Salgınla mücadele ve cezaevlerindeki çaresiz bekleyiş…

KRONOS 25 Mart 2020 GÜNDEM

Oya Baydar, T24: Bizim muktedirlerin anahtar sözcüğü terördür. Bunca insan -bütün uluslararası mahkeme ve kuruluşların itiraz ettiği, düzeltilmesini, kapsamının makul sınırlara çekilmesini talep ettiği- TMK’nin şu veya bu maddesine dayanılarak Erdoğan ve Pelikancı çevresinin güdümündeki mahkemelerce içeri tıkılmış durumda. Aslında siyasî tutuklu falan değil düpedüz iktidar rehineleri onlar. İşte size bir fırsat; yaşlı, hasta, çocuk, kadın tutuklu/hükümlülerle birlikte bütün siyasîleri an geçirmeden tahliye edin. Ne dışarı çıkarmak için acele ettiğiniz çeteciler, ırz düşmanları, uyuşturucu tacirleri, katiller gibi kaçma ihtimalleri var ne de suç işleme. Bu, sizin insanlık ve vicdan sınavından ortalama bir notla geçmeniz kadar geleceğinize yapacağınız bir yatırım da olacaktır. TOBB Başkanı yandaşınız Hisarcıklıoğlu’nu güldürecek destek önlemlerinin Koronavirüs fırtınasında size hiçbir yararı dokunmayacak ama iktidar hırsınızı ve siyasî husumetlerinizi yenmeye yönelik her adım sevap hanenize yazılacaktır.

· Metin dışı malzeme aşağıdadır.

Microarray analysis - WT vs TF Deletion (indirect evidence; Reimand 2010, PMID 20385592). Strain BY4741; S288C; R1158. Condition: Standard YPD conditions Dataset ewxtracted from The Longhorn Array Database (LAD). Transcription factor gene deletion. Genes positively regulated (1034):
PAU8, YAL065C, YAL064W-B, YBR089W, FES1, SND3, TEF2, GRS1, VMA2, OPY1, YBR137W, SUP45, ADH5, MRPS9, AMN1, IFA38, TOS1, YSY6, TYR1, POP7, PEX32, RPS6B, SMP1, RPS9B, RPL21A,
MED8, MSI1, PGI1, ERV15, YBR220C, PDB1, AAG1, GPX2, RRT2, ARO4, DUT1, TSC10, PPS1, SSH1, APE3, APM3, BSD2, YBR292C, VBA2, PHO89, COS2, VBA3, CHA1, KAR4, APA1,
YCL041C, GRX1, RRP7, FUS1, RER1, CDC10, RVS161, YCR013C, RIM1, RPS14A, ELO2, YCR043C, IMG1, YCR064C, BUD31, YCR087C-A, YCR090C, YCR099C, RDS1, AAD3, YDL241W, AIM6, OST4, SSB1, YDL228C,
HEM3, TRM8, GGC1, ARF1, RPL35A, RPL41A, DLD2, PAR32, GLT1, CCT4, RPL35B, RPL41B, RPP1B, HNT1, TRM3, RRP42, GET3, SUB2, RPS16B, RPL13A, RPP1A, RPL31A, COX9, RPS29B, LHP1,
NAT1, YDL038C, BSC1, PUS9, YDL023C, GPD1, TSC13, NOP1, YDL012C, YRB1, RPL4B, PSF1, GCV1, DAS2, RPS11A, YDR034C-A, ENA2, RSM10, HEM13, TPI1, AIM7, RPS13, PAA1, IPT1, SED1,
SSS1, RLI1, GRX3, ALT2, YDR112W, VBA4, SAC6, CCW22, RUB1, SAN1, CTH1, RPA14, YDR157W, HMO1, YDR187C, CCT6, YDR209C, CPP2, GCD6, TCP1, AHA1, HTB1, HTA1, ADK1, RTN1,
LYS4, SWM1, EXG2, PMP3, RNH202, RRP45, PHM6, MRX10, NSE3, SUR2, ATP5, PRO1, GPI11, RSC3, CPR5, GIC2, TFB1, YFT2, SWA2, ASP1, MRPL35, GPI8, FCF1, YDR341C, HXT6,
SVF1, TRR1, CNL1, SEM1, DXO1, VPS74, ATP17, LSM6, RPP2B, EFT2, NCB2, HPT1, RPB7, ADE8, STE14, YDR417C, RPL12B, TIF35, NPL3, YDR433W, GPI17, RPS18A, GUK1, MFA1, RPL27B,
KRE2, GRX2, HSP31, YDR541C, DLD3, SRB4, RPS8B, YER138W-A, YER186C, COS4, SNZ3, AAD16, AAD6, AGP3, EMP47, RGD2, SEC53, OTU1, YPT1, RPL22B, YFL032W, HAC1, GYP8, STE2, FRS2,
PAU5, WWM1, VTC2, DEG1, RPN11, GCN20, IOC3, RPL2A, RPL29, ERJ5, BNA6, RET2, HXK1, COS12, ADH4, HXK2, RAI1, GUS1, CSE1, TAN1, EMC4, VRG4, NIF3, SPT16, YGL204C,
EMP24, RPS26A, HUR1, SUT1, YGL159W, PEX14, ARO2, RPL9A, MRF1, MRM2, RPL1B, CEG1, RPS2, SNF4, MLC1, ARC1, RPL28, YGL102C, USE1, MPC1, KXD1, DBP3, RPL7A, RPB9, ERV14,
PRM8, YGL052W, MST27, TYW3, TIF4632, RPT6, YGL042C, YGL039W, AGA2, RPL24A, RPL30, GET1, CKB1, KAP122, SCL1, PMA1, BRP1, ERP6, ERG26, EFM5, YGR018C, THG1, RPS25A, POP6, RPL26B,
PRP38, RPL11B, PIL1, VAS1, RRP46, VOA1, YGR117C, RPS23A, COG2, PPT1, PRE9, YGR137W, RPL24B, NSR1, TIF4631, MRPS35, TRS65, RBG2, PBP1, TIM13, YGR182C, TYS1, HGH1, TDH3, SKI6,
ZPR1, RPS0A, RSM27, YHB1, NOP19, PUP2, ENO1, YGR259C, TNA1, APL6, MES1, YGR265W, FOL2, RTT102, CAB4, CWC22, BGL2, ZUO1, PAU12, COS6, COS8, DFP4, ECM34, EFM1, SBP1,
RPL8A, WSC4, SNF6, RPS20, YLF2, OTU2, PRS3, SHU1, RPL14B, OSH7, GPA1, TIM10, RPL27A, VPS29, DED81, YHR020W, RPS27B, THR1, DOG1, DDE1, INM1, YHK8, FSH1, COX6, CUP1-1,
YHR054C, CUP1-2, FYV4, VMA22, SSZ1, DYS1, NOP10, STE12, GAR1, TOM71, LSM12, FUR1, IGO2, NSG1, YHR140W, RPL42B, DSE2, RPC10, YHR145C, CRP1, MRPL6, SPC97, ENO2, OYE2, YHR180W,
SVP26, LNP1, EGD2, PPX1, RPS4B, FLO5, YHR213W, YHR214W-A, PHO12, IMD2, PAU14, YIL175W, YIL174W, SUC2, UBP7, RPL40A, REV7, TPM2, RPL16A, STH1, SIM1, QDR2, QDR1, RPI1, RHO3,
PRM5, HIS5, HPM1, KTR7, SEC28, YIL060W, YIL059C, GPP1, RPL34B, MMF1, AGE2, CBR1, GVP36, APQ12, TED1, CKA1, EMC5, RPL2B, BAR1, TIR3, EST3, FAA3, URM1, BET1, SGN1,
PRI1, SQT1, SEC11, NRE1, YIR043C, YIR044C, PAU1, RCY1, ACO2, SOP4, RPS22A, BUD19, GON7, ATG27, RPL17B, ERG20, HSP150, FAR1, RPA34, SFH5, RPB4, YUR1, TIF2, RPS21B, LSM1,
ALB1, RPE1, PHO86, CCT7, YJL107C, RNR2, YJL009W, COX16, PRE3, MRX12, SUI2, TDH2, SPC1, ILV3, MDE1, BNA1, RBH2, SSC1, CYC1, RPA12, CCT5, RFC2, HAM1, LIA1, YJR071W,
AIM24, STE18, YJR087W, IME1, RPL43B, STE24, ILM1, RPS5, TIM8, TTI2, RPS4A, HMS2, DAN4, PGU1, THI11, HXT16, SOR1, YKL223W, YKL222C, SRY1, URA1, YRA2, SAC1, STE6, EMC3,
SPE1, PRS1, RPL17A, PIR3, KDX1, ELF1, APE2, RPS27A, YKL153W, GPM1, MRPL31, CMC1, APL2, PMU1, SRP21, DGR2, VPH2, KTI12, AAT1, YPF1, CWP2, CWP1, TEF4, VMA5, PSG1,
YKL069W, MSN4, BLI1, FBA1, TMA19, PHD1, TTI1, TFA1, URA6, RAM2, MRT4, RPL14A, MRP17, MET14, GCN3, UTH1, RPS21A, TIF1, KTR2, YKR075C, MTD1, TVP38, RPL40B, COF1, LDB18,
RPL8B, SSA2, DPS1, EMC6, NOC3, PAM18, YEH2, SDO1, RPL15A, AFB1, YLR041W, NFG1, RPS0B, SHM2, REX2, FRS1, RPL22A, BUD28, SND2, RFU1, RPL10, YLR076C, GAL2, EMP70, SEN2,
YLR112W, HOG1, PDC5, STM1, ACS2, RNH203, RPS31, DPH5, CBF5, YLR179C, SAM1, RPL37A, HCR1, NCW2, NMT1, NOP56, YLR198C, YKE2, CDC42, YLR230W, BNA5, YLR232W, GPN3, MAP1, YEF3,
TMA7, RPS28B, SEC22, YLR269C, MCM5, NNT1, CTS1, RPS30A, GCD7, SEC72, GSP1, YLR294C, HRI1, RPL38, NMA1, RPS25B, YLR339C, RPP0, GAS2, RPL26A, KAP95, ORM2, NIT3, ILV5, ADE13,
GRX8, RPS22B, ELO3, SEC61, YLR379W, RPS29A, SEI1, RPL31B, BER1, INA1, URA4, RPN13, IMD3, RPS1A, RPL6B, SST2, GAB1, PAU4, COS3, YML131W, ERO1, PGA3, PHO84, URA5, GIM5,
PRE8, CFF1, CPR3, BET5, FPR3, RPL6A, ERV41, RPS1B, GAL80, PRP39, RPS18B, RPS17A, APT1, OST6, GLO1, YPT7, CLU1, ERG5, SOK2, MRPL3, ARP9, CCS1, MCM1, UBX4, SDD2,
SEC14, NPL6, YMR099C, MED11, ASC1, ADE17, RPL15B, STO1, DPI35, RPL13B, NDE1, TIF34, EAR1, HSC82, RPL36A, ERG2, TOM40, PFK2, EFR3, GUA1, ERG8, RPS10B, TRI1, RNH1, RNA1,
TAF9, YHM2, RPL20A, TRM732, TIF11, RSN1, SCS7, CAT8, YMR294W-A, GSR1, ADE4, ADH2, YMR304C-A, SCW10, GAS1, PSE1, NIP1, UPA2, ELP6, PRE5, DIA1, YMR316C-A, YMR321C, ERR3, COS1,
DDI2, SNO2, SNZ2, PFA3, LEM3, KRE1, ATP11, YNL303W, RPS19B, RPL18B, TOS6, RIM21, CAF40, YIF1, GIS2, RPA49, SUI1, YNL235C, CSL4, SSB2, CHS1, YNL190W, SRP1, RPS3, FMP41,
RPL42A, YCK2, INN1, LSM7, YNL146W, NCS2, CYB5, POL1, MIC27, RPS7B, TPM1, NIS1, TOM7, RPL16B, RPL9B, SUN4, YDJ1, YIP3, BCL1, HHT2, HHF2, PUB1, PYP1, SIS1, RLP7,
DOM34, RPC34, SMM1, YNR021W, MRPL50, MRPS12, DBP6, AGA1, TRM112, LYS9, HOL1, MNT4, FRE4, YNR061C, YNR065C, HXT17, AIF1, COS10, AAD15, PAU20, CSS3, HXT11, ZPS1, FRE7, RIB4,
CDC33, HRT1, YGK3, RPL25, HRP1, RPS19A, RPL18A, MDY2, ZEO1, ITR2, WRS1, RFC4, ADH1, THI20, SPE2, RPS15, RPP2A, TSR4, CMK2, YOL014W, SIN3, IZH2, RRP6, ALG6, SGT2,
SLG1, CRS5, WHI2, CKA2, RPL3, NRT1, ECM3, RKI1, RPS7A, RPS30B, SER1, SPR1, BFR1, YOR199W, NPT1, RPB10, STE4, RCN2, RPB8, MGE1, RPL33B, YOR238W, SRL1, YOR248W, NAT5,
SEC63, TRE2, HNT3, GCD1, RPN8, DSE3, RBL2, PAC1, YTM1, CAF20, YOR277C, FSH3, RPS10A, MUM3, MBF1, YOR300W, YOR309C, NOP58, RPL20B, PRO2, YOR331C, ALA1, YOR342C, TYE7, PYK2,
VTS1, PRT1, SCP1, RPS12, YOR385W, FEX1, ERR1, PAU21, ERR2, FEX2, SAM4, FUM1, APM1, RPL36B, YPL245W, HSP82, YPL238C, SUI3, NEW1, CHP1, RPL1A, SAR1, RPL7B, YPL197C, CBC2,
CUP9, MEX67, PRM4, KES1, RPL33A, YPL142C, RPL5, TAF14, IDI1, SSE1, MGR2, EEB1, NOG1, GLR1, RPS6A, RPS9A, RPL21B, GPI2, GCR1, ALD6, MNN9, DIG1, CAM1, EGD1, YFS1,
SVL3, ERG10, SWI1, RET3, SUT2, RPA135, CMR3, TIF6, DSS4, ATP20, TIF5, RPL43A, YPR044C, NHP6A, YPR053C, SMK1, ARO7, SPE3, ISR1, MAY24, TIF3, BOL3, YAL045C, GCV3, CDC19,
RBG1, PMT2, FUN26, SYN8, CYS3, EFB1, NUP60, ADE1, KIN3, UIP3, KTD1, PRM9, MST28, PHO11, YAR075W, YBL107W-A, MIX23, YBL100C, ATP1, BNA4, RPL32, RPL23A, YBL077W, PTC3, YBL028C,
RPL19B, LSM2, NCL1, FUS3, HTA2, HTB2, NTH2, RCR1, HHF1, HHT1, IPP1, OLA1, YPK3, RPL4A, HMT1, ATP3, RPS11B, PRP6, TRM7, NRG2, TIP1, YBR075W, UBC4, TEC1, RPL19A,
TRL1, APQ13, TDH1, GYP6, KAR2, YBR219C, HXT12, YOR343W-A, YLL044W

Aydın Selcen. Gazete Duvar: Almanya –bile- hastanelerin ek ofis binalarını boşaltıp, geçici acil servis koğuşuna dönüştürüyor. İspanya –bile- özel hastaneleri (salgın süresince) kamulaştırıyor. Fransa –bile- lojistik destek amacıyla orduyu devreye alıyor. Biz ise işi sanki hem ağırdan hem hafife alıyoruz. Mesele, krizin halkla ilişkiler yönetimi veçhesi değil. Onu bırakmalı cumhurbaşkanlığının iletişim direktörlüğü düşünsün. Somut, kararlı, köktenci adımlara gereksinim var. Bu tür keskin önlemleri ertelemek ancak maliyeti artıracak.
Kullanabilecek kaynakların sonuna gelinmiş, kasa hepten boşalmış olabilir mi? Sanmıyorum. Varsayalım öyle, darphanede para basıp, fırıncı küreğiyle piyasaya saçmak bile şu verili bağlamda geçerli bir yöntem olabilir. Sonrasını düşünecek anda değiliz. İşi rakip sahada ikinci maça bırakmışız, gol atamadan uzatmalara gelmişiz, daha el belde maçı izleyecek değil, iki stoperi de, hatta kaleciyi de rakip ceza sahasına gönderecek zamandayız.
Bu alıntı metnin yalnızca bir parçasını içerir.